#### ABOUT THIS TASK:
Wherever a line in the material contains the word "Alanine", copy that line.

BEGIN

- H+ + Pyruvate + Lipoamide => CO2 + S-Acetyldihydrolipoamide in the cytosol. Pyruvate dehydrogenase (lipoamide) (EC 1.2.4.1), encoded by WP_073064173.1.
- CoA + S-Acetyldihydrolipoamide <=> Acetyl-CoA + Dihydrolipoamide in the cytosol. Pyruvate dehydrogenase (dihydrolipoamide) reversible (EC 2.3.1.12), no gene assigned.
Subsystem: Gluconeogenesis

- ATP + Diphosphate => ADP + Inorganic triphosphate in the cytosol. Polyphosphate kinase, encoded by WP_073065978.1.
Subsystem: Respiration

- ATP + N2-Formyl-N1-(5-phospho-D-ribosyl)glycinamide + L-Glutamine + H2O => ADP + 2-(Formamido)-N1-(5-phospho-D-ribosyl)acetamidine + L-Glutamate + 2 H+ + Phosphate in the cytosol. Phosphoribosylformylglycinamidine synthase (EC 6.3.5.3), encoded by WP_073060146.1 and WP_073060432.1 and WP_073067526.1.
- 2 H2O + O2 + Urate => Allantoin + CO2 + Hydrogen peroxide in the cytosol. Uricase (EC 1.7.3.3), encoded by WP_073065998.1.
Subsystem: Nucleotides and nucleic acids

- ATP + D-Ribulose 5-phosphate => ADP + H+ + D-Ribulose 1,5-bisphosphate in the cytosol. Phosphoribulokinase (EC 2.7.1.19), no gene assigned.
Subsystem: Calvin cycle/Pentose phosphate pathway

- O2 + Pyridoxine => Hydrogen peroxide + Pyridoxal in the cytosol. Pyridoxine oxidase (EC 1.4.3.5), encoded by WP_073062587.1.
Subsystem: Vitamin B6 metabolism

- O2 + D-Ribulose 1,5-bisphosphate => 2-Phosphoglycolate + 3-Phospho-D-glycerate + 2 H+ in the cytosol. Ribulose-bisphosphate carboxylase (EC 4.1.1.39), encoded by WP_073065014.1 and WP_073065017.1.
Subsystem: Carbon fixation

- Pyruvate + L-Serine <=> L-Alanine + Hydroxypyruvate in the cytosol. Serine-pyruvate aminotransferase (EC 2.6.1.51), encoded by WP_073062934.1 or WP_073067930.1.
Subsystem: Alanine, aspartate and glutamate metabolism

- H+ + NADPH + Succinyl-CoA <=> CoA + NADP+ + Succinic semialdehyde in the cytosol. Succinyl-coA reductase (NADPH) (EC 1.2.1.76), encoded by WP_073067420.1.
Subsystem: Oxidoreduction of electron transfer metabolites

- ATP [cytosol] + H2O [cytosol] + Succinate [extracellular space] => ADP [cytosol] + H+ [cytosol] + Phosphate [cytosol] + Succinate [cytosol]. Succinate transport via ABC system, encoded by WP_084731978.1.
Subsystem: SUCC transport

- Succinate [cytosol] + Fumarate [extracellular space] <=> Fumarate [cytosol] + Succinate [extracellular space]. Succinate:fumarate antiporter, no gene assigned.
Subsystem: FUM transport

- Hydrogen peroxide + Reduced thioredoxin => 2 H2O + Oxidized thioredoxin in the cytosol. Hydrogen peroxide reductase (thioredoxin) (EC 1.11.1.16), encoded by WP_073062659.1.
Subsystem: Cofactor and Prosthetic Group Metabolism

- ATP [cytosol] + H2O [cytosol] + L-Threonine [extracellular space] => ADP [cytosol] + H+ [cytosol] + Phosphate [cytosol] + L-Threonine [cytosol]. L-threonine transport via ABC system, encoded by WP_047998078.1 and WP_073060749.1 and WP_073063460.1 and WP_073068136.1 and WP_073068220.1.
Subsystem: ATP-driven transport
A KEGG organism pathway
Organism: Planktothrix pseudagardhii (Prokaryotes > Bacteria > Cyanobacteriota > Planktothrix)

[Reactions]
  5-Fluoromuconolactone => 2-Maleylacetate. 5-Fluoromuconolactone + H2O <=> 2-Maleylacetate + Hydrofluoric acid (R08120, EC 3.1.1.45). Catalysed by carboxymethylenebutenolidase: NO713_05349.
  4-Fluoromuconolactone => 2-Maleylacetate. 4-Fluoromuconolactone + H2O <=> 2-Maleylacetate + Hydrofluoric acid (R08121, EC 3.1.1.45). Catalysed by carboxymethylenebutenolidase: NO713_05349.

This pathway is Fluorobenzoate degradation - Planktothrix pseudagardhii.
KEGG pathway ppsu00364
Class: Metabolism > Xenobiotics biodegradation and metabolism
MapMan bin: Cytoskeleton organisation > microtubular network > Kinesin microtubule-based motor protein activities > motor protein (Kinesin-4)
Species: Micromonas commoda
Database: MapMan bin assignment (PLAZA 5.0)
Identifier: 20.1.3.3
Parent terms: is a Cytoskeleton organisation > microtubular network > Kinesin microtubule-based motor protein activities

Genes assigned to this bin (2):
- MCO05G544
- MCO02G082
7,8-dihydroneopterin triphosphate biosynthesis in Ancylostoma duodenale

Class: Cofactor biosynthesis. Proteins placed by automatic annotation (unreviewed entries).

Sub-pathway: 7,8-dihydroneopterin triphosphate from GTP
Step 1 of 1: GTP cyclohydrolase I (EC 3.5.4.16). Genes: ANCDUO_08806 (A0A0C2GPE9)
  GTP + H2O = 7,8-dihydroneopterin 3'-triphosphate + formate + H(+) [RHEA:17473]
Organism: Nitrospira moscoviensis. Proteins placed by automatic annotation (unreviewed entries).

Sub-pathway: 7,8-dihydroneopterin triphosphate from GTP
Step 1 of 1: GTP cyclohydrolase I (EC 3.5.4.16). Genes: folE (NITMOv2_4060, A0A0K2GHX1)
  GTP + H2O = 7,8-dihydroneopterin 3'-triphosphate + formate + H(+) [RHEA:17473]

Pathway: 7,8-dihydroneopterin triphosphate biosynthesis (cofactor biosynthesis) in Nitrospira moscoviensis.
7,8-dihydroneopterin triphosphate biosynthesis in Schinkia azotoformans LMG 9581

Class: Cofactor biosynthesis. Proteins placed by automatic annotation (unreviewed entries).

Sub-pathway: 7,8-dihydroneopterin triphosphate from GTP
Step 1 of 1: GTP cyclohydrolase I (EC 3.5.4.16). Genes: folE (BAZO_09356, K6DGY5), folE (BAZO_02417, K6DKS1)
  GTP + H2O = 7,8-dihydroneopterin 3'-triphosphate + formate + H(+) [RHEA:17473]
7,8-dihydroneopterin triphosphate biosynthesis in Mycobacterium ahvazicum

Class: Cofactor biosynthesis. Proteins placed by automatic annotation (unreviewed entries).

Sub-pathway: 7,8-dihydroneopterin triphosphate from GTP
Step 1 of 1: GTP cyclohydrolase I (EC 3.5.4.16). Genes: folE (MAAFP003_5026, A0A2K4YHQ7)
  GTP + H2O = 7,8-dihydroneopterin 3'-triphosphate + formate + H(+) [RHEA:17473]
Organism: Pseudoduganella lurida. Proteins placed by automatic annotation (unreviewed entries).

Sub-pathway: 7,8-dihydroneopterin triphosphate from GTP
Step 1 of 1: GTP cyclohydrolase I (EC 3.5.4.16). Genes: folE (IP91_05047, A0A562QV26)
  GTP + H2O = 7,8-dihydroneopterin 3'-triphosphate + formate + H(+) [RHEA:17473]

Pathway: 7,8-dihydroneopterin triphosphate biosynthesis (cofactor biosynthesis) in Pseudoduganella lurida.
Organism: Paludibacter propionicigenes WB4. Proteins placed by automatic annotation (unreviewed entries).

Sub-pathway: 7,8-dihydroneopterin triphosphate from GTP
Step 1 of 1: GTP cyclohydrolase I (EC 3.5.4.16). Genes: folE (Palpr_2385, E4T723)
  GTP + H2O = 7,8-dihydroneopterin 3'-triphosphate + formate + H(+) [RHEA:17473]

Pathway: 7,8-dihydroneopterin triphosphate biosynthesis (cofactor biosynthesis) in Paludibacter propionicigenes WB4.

END

#### RESPONSE AREA:
- Pyruvate + L-Serine <=> L-Alanine + Hydroxypyruvate in the cytosol. Serine-pyruvate aminotransferase (EC 2.6.1.51), encoded by WP_073062934.1 or WP_073067930.1.
Subsystem: Alanine, aspartate and glutamate metabolism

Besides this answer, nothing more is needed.